<<<<

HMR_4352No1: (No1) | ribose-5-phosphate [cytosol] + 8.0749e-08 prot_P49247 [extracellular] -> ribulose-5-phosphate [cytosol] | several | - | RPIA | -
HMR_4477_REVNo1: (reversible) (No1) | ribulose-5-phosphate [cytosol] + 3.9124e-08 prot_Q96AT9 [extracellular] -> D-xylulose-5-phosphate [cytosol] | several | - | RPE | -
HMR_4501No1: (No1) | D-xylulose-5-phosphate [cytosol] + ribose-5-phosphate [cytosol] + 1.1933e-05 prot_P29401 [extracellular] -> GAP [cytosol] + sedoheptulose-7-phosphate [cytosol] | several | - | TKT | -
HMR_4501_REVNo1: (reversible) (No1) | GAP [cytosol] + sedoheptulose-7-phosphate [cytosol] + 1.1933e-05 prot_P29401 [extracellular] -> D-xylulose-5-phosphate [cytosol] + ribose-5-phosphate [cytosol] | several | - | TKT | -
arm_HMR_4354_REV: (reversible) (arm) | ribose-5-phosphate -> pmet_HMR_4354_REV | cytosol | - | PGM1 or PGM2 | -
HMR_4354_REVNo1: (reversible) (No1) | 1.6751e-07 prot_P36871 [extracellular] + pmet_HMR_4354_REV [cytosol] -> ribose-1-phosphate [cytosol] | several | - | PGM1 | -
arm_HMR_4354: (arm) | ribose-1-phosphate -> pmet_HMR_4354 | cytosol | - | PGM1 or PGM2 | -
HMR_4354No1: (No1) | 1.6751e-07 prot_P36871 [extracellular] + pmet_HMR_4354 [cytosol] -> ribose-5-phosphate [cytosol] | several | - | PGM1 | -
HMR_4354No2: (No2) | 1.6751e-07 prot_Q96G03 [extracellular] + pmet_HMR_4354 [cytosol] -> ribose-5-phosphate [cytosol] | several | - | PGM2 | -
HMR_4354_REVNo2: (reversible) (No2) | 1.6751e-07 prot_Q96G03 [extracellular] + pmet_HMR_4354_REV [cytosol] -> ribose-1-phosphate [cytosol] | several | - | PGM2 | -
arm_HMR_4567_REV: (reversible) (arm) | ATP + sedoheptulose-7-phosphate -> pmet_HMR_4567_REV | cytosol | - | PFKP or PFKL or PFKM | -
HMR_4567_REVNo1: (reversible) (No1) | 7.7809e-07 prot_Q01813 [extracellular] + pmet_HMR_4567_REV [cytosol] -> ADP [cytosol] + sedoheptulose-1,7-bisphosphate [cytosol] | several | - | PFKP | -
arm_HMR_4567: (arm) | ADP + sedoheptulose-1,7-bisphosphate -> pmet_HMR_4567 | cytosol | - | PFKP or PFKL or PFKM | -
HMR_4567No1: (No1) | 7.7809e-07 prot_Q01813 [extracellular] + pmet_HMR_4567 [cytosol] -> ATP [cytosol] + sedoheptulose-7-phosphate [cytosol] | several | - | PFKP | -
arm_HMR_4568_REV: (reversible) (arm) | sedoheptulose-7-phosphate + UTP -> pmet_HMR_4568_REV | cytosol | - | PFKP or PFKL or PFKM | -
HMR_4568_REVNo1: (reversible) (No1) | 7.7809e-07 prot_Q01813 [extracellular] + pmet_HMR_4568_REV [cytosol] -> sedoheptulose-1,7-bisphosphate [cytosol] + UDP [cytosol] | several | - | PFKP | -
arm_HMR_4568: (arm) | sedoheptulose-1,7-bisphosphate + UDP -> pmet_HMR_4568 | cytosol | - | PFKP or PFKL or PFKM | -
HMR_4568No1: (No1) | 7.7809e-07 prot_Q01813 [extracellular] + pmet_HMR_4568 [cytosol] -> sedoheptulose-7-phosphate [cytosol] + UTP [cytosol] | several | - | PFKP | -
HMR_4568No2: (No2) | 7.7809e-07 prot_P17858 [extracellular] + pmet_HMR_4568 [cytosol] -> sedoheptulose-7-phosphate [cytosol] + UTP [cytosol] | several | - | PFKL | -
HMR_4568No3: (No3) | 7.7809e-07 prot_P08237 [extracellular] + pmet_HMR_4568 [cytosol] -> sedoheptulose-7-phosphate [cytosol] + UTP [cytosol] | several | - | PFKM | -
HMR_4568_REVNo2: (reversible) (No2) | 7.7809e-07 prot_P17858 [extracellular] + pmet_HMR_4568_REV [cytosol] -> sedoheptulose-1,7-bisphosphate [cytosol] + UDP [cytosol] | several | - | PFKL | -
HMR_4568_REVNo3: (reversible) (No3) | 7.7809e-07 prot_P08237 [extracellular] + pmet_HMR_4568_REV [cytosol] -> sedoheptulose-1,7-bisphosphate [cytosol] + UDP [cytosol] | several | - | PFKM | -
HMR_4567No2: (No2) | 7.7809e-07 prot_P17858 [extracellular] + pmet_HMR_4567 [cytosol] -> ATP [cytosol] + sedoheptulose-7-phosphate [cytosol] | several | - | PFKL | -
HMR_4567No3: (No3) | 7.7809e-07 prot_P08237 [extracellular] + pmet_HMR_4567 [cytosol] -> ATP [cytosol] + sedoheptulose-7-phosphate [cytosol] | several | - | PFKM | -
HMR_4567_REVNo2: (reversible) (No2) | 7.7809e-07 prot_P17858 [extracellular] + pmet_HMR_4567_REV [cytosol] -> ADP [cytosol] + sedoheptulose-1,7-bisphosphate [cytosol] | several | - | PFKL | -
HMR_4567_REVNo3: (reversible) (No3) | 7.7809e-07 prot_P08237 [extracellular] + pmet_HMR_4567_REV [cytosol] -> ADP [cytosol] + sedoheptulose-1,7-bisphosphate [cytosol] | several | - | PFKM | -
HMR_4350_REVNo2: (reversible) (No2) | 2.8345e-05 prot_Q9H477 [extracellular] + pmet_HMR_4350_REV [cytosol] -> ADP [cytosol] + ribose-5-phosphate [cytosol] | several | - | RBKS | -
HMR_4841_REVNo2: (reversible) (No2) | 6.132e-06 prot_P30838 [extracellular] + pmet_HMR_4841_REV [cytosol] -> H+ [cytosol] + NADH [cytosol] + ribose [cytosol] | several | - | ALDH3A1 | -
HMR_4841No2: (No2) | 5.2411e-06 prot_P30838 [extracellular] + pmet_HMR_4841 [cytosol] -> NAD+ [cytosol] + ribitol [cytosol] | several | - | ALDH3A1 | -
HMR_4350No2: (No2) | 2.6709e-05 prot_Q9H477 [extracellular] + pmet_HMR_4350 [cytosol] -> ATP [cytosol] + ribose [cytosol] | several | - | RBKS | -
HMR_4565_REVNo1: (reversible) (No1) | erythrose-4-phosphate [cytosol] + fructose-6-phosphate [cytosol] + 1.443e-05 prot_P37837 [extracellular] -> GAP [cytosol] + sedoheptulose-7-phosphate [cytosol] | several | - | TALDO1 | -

>>>>

Work order:
Print the full listing verbatim. Leave nothing out.

Solution to this exercise:
HMR_4352No1: (No1) | ribose-5-phosphate [cytosol] + 8.0749e-08 prot_P49247 [extracellular] -> ribulose-5-phosphate [cytosol] | several | - | RPIA | -
HMR_4477_REVNo1: (reversible) (No1) | ribulose-5-phosphate [cytosol] + 3.9124e-08 prot_Q96AT9 [extracellular] -> D-xylulose-5-phosphate [cytosol] | several | - | RPE | -
HMR_4501No1: (No1) | D-xylulose-5-phosphate [cytosol] + ribose-5-phosphate [cytosol] + 1.1933e-05 prot_P29401 [extracellular] -> GAP [cytosol] + sedoheptulose-7-phosphate [cytosol] | several | - | TKT | -
HMR_4501_REVNo1: (reversible) (No1) | GAP [cytosol] + sedoheptulose-7-phosphate [cytosol] + 1.1933e-05 prot_P29401 [extracellular] -> D-xylulose-5-phosphate [cytosol] + ribose-5-phosphate [cytosol] | several | - | TKT | -
arm_HMR_4354_REV: (reversible) (arm) | ribose-5-phosphate -> pmet_HMR_4354_REV | cytosol | - | PGM1 or PGM2 | -
HMR_4354_REVNo1: (reversible) (No1) | 1.6751e-07 prot_P36871 [extracellular] + pmet_HMR_4354_REV [cytosol] -> ribose-1-phosphate [cytosol] | several | - | PGM1 | -
arm_HMR_4354: (arm) | ribose-1-phosphate -> pmet_HMR_4354 | cytosol | - | PGM1 or PGM2 | -
HMR_4354No1: (No1) | 1.6751e-07 prot_P36871 [extracellular] + pmet_HMR_4354 [cytosol] -> ribose-5-phosphate [cytosol] | several | - | PGM1 | -
HMR_4354No2: (No2) | 1.6751e-07 prot_Q96G03 [extracellular] + pmet_HMR_4354 [cytosol] -> ribose-5-phosphate [cytosol] | several | - | PGM2 | -
HMR_4354_REVNo2: (reversible) (No2) | 1.6751e-07 prot_Q96G03 [extracellular] + pmet_HMR_4354_REV [cytosol] -> ribose-1-phosphate [cytosol] | several | - | PGM2 | -
arm_HMR_4567_REV: (reversible) (arm) | ATP + sedoheptulose-7-phosphate -> pmet_HMR_4567_REV | cytosol | - | PFKP or PFKL or PFKM | -
HMR_4567_REVNo1: (reversible) (No1) | 7.7809e-07 prot_Q01813 [extracellular] + pmet_HMR_4567_REV [cytosol] -> ADP [cytosol] + sedoheptulose-1,7-bisphosphate [cytosol] | several | - | PFKP | -
arm_HMR_4567: (arm) | ADP + sedoheptulose-1,7-bisphosphate -> pmet_HMR_4567 | cytosol | - | PFKP or PFKL or PFKM | -
HMR_4567No1: (No1) | 7.7809e-07 prot_Q01813 [extracellular] + pmet_HMR_4567 [cytosol] -> ATP [cytosol] + sedoheptulose-7-phosphate [cytosol] | several | - | PFKP | -
arm_HMR_4568_REV: (reversible) (arm) | sedoheptulose-7-phosphate + UTP -> pmet_HMR_4568_REV | cytosol | - | PFKP or PFKL or PFKM | -
HMR_4568_REVNo1: (reversible) (No1) | 7.7809e-07 prot_Q01813 [extracellular] + pmet_HMR_4568_REV [cytosol] -> sedoheptulose-1,7-bisphosphate [cytosol] + UDP [cytosol] | several | - | PFKP | -
arm_HMR_4568: (arm) | sedoheptulose-1,7-bisphosphate + UDP -> pmet_HMR_4568 | cytosol | - | PFKP or PFKL or PFKM | -
HMR_4568No1: (No1) | 7.7809e-07 prot_Q01813 [extracellular] + pmet_HMR_4568 [cytosol] -> sedoheptulose-7-phosphate [cytosol] + UTP [cytosol] | several | - | PFKP | -
HMR_4568No2: (No2) | 7.7809e-07 prot_P17858 [extracellular] + pmet_HMR_4568 [cytosol] -> sedoheptulose-7-phosphate [cytosol] + UTP [cytosol] | several | - | PFKL | -
HMR_4568No3: (No3) | 7.7809e-07 prot_P08237 [extracellular] + pmet_HMR_4568 [cytosol] -> sedoheptulose-7-phosphate [cytosol] + UTP [cytosol] | several | - | PFKM | -
HMR_4568_REVNo2: (reversible) (No2) | 7.7809e-07 prot_P17858 [extracellular] + pmet_HMR_4568_REV [cytosol] -> sedoheptulose-1,7-bisphosphate [cytosol] + UDP [cytosol] | several | - | PFKL | -
HMR_4568_REVNo3: (reversible) (No3) | 7.7809e-07 prot_P08237 [extracellular] + pmet_HMR_4568_REV [cytosol] -> sedoheptulose-1,7-bisphosphate [cytosol] + UDP [cytosol] | several | - | PFKM | -
HMR_4567No2: (No2) | 7.7809e-07 prot_P17858 [extracellular] + pmet_HMR_4567 [cytosol] -> ATP [cytosol] + sedoheptulose-7-phosphate [cytosol] | several | - | PFKL | -
HMR_4567No3: (No3) | 7.7809e-07 prot_P08237 [extracellular] + pmet_HMR_4567 [cytosol] -> ATP [cytosol] + sedoheptulose-7-phosphate [cytosol] | several | - | PFKM | -
HMR_4567_REVNo2: (reversible) (No2) | 7.7809e-07 prot_P17858 [extracellular] + pmet_HMR_4567_REV [cytosol] -> ADP [cytosol] + sedoheptulose-1,7-bisphosphate [cytosol] | several | - | PFKL | -
HMR_4567_REVNo3: (reversible) (No3) | 7.7809e-07 prot_P08237 [extracellular] + pmet_HMR_4567_REV [cytosol] -> ADP [cytosol] + sedoheptulose-1,7-bisphosphate [cytosol] | several | - | PFKM | -
HMR_4350_REVNo2: (reversible) (No2) | 2.8345e-05 prot_Q9H477 [extracellular] + pmet_HMR_4350_REV [cytosol] -> ADP [cytosol] + ribose-5-phosphate [cytosol] | several | - | RBKS | -
HMR_4841_REVNo2: (reversible) (No2) | 6.132e-06 prot_P30838 [extracellular] + pmet_HMR_4841_REV [cytosol] -> H+ [cytosol] + NADH [cytosol] + ribose [cytosol] | several | - | ALDH3A1 | -
HMR_4841No2: (No2) | 5.2411e-06 prot_P30838 [extracellular] + pmet_HMR_4841 [cytosol] -> NAD+ [cytosol] + ribitol [cytosol] | several | - | ALDH3A1 | -
HMR_4350No2: (No2) | 2.6709e-05 prot_Q9H477 [extracellular] + pmet_HMR_4350 [cytosol] -> ATP [cytosol] + ribose [cytosol] | several | - | RBKS | -
HMR_4565_REVNo1: (reversible) (No1) | erythrose-4-phosphate [cytosol] + fructose-6-phosphate [cytosol] + 1.443e-05 prot_P37837 [extracellular] -> GAP [cytosol] + sedoheptulose-7-phosphate [cytosol] | several | - | TALDO1 | -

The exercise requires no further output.